▶ **Records to use**
((
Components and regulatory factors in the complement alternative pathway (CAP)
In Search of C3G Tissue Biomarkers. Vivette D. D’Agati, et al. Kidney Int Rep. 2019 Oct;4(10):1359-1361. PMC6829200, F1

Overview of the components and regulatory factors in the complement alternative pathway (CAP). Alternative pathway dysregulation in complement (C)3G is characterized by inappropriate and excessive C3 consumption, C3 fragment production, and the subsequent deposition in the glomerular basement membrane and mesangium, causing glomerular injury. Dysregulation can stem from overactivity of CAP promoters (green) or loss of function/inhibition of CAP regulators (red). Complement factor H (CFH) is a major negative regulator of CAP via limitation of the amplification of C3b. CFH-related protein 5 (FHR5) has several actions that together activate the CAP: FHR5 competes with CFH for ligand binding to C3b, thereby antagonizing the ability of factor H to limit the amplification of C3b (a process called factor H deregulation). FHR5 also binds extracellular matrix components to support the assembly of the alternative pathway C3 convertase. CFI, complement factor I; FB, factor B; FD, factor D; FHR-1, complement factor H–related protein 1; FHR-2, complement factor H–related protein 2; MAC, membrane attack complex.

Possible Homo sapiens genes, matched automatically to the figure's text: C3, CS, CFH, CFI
))
((
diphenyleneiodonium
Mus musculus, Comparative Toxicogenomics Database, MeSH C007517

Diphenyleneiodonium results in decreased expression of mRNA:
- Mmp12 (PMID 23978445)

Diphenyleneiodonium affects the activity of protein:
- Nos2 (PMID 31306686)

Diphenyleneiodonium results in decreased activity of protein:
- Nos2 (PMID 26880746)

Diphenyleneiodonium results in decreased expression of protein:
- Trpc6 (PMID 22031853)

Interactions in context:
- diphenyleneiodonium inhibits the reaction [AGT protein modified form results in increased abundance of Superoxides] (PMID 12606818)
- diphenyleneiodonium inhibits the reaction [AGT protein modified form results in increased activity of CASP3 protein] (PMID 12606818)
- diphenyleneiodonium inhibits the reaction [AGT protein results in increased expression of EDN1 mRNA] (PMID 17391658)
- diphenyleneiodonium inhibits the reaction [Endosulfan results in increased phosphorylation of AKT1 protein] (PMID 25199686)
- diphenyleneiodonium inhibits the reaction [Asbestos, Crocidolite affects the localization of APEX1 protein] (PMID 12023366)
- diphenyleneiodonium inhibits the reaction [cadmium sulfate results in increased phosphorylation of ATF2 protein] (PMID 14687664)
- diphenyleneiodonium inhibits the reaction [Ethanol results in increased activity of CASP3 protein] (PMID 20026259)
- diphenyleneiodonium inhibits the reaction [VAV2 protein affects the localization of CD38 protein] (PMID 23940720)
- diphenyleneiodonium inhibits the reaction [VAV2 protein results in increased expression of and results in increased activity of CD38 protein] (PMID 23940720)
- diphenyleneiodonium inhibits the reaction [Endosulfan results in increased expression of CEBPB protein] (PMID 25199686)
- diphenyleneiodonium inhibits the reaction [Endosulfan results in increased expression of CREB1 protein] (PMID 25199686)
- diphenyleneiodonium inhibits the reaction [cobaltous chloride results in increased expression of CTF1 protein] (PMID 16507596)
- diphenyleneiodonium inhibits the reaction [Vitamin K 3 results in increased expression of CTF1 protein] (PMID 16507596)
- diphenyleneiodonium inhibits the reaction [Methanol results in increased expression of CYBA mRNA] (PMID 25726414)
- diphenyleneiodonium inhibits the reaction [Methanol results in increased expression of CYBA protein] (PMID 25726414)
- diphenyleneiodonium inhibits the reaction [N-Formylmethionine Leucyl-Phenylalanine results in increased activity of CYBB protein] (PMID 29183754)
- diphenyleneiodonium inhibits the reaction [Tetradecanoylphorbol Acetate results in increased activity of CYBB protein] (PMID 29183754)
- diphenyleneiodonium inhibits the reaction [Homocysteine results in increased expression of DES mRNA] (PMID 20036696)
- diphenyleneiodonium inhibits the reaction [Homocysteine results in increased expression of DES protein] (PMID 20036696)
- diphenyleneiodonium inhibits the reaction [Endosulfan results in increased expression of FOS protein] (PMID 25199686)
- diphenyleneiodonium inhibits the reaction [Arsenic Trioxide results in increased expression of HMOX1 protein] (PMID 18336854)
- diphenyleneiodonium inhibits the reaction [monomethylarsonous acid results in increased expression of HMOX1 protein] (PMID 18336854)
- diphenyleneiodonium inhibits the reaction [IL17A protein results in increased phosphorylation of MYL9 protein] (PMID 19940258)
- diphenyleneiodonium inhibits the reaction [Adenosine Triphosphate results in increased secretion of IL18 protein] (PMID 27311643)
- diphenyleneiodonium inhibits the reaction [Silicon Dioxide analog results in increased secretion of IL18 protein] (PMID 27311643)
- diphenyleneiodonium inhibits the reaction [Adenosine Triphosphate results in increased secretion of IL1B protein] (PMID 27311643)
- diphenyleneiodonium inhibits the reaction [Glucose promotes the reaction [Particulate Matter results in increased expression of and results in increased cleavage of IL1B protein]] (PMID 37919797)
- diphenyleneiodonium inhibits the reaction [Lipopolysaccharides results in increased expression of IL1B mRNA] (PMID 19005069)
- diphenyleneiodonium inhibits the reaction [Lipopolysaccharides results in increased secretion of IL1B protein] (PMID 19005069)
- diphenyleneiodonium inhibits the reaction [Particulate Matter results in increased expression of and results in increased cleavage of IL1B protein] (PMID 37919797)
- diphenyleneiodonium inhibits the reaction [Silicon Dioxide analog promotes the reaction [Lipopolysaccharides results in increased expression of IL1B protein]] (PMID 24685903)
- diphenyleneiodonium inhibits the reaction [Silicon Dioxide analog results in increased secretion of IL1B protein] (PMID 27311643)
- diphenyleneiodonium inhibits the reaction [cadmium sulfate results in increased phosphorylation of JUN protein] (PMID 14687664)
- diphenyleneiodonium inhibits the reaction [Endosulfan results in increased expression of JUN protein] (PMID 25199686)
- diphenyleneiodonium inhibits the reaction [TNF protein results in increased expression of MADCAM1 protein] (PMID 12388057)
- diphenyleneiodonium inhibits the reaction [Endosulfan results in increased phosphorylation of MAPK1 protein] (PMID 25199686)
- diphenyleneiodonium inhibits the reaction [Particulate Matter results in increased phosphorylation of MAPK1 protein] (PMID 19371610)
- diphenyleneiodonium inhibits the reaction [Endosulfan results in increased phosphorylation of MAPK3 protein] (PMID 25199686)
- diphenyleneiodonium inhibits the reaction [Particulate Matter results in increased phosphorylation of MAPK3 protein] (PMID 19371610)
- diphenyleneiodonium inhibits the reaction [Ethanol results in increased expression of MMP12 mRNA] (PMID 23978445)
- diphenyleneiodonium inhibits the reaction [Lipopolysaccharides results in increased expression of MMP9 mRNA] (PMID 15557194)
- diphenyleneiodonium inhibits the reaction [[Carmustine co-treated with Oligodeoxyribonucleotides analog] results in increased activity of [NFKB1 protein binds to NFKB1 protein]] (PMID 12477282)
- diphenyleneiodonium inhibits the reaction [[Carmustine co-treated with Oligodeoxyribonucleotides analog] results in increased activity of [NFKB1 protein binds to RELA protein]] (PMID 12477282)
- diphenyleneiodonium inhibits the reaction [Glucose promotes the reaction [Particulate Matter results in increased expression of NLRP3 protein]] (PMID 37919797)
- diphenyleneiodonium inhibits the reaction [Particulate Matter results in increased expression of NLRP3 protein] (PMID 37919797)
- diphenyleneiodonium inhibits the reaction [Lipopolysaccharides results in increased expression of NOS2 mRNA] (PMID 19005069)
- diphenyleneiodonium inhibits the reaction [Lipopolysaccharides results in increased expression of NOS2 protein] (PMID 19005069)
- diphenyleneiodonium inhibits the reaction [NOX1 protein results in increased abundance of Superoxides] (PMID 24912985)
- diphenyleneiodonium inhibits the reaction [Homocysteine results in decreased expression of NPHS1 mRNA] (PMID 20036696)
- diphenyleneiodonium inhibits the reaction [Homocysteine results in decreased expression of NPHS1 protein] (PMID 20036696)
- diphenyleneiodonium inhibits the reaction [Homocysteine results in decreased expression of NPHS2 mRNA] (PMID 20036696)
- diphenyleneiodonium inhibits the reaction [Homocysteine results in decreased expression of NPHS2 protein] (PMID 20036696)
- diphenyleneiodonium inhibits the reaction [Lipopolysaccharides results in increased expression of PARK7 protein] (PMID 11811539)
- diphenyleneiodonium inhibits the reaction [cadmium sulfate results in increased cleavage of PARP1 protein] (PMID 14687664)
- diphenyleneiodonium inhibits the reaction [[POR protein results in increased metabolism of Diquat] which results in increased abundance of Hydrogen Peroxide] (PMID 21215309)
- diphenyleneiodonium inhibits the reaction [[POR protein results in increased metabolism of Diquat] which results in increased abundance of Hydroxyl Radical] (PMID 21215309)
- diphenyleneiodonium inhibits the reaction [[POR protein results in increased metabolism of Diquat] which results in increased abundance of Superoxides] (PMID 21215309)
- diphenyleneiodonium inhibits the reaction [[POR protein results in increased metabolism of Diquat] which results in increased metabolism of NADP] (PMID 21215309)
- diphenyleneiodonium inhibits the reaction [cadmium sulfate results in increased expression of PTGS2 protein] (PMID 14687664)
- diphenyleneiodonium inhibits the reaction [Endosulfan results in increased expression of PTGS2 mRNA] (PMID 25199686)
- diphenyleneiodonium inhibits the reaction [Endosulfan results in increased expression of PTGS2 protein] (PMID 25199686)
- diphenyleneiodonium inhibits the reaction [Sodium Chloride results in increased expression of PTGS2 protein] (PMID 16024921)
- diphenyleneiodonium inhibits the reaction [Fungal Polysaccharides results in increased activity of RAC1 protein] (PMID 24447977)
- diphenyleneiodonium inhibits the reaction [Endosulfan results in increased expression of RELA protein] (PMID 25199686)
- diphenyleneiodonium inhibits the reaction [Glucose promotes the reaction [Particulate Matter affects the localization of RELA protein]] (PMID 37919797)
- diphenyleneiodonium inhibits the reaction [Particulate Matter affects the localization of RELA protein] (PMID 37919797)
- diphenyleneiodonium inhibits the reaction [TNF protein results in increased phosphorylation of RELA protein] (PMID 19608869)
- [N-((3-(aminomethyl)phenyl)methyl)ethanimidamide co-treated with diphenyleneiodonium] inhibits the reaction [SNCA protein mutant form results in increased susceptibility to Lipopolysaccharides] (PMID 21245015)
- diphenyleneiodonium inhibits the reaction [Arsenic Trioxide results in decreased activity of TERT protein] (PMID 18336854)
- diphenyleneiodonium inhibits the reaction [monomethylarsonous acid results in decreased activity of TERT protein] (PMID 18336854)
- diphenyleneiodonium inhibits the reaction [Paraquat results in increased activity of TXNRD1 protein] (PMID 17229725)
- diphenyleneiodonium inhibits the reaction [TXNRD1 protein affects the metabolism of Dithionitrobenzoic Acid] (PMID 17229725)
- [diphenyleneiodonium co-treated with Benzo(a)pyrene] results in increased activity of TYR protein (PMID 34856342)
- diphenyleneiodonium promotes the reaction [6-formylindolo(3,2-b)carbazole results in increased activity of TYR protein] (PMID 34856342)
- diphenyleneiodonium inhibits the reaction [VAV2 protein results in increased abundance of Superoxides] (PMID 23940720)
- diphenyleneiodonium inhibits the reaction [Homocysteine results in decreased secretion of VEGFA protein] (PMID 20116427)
))
▶ **About this task**
Take exactly the lines from the one containing "NADP] (PMID 21215309)" through the one containing "PTGS2 protein] (PMID 14687664)" in the data above, and output them with nothing added.

▶ **Your solution**
- diphenyleneiodonium inhibits the reaction [[POR protein results in increased metabolism of Diquat] which results in increased metabolism of NADP] (PMID 21215309)
- diphenyleneiodonium inhibits the reaction [cadmium sulfate results in increased expression of PTGS2 protein] (PMID 14687664)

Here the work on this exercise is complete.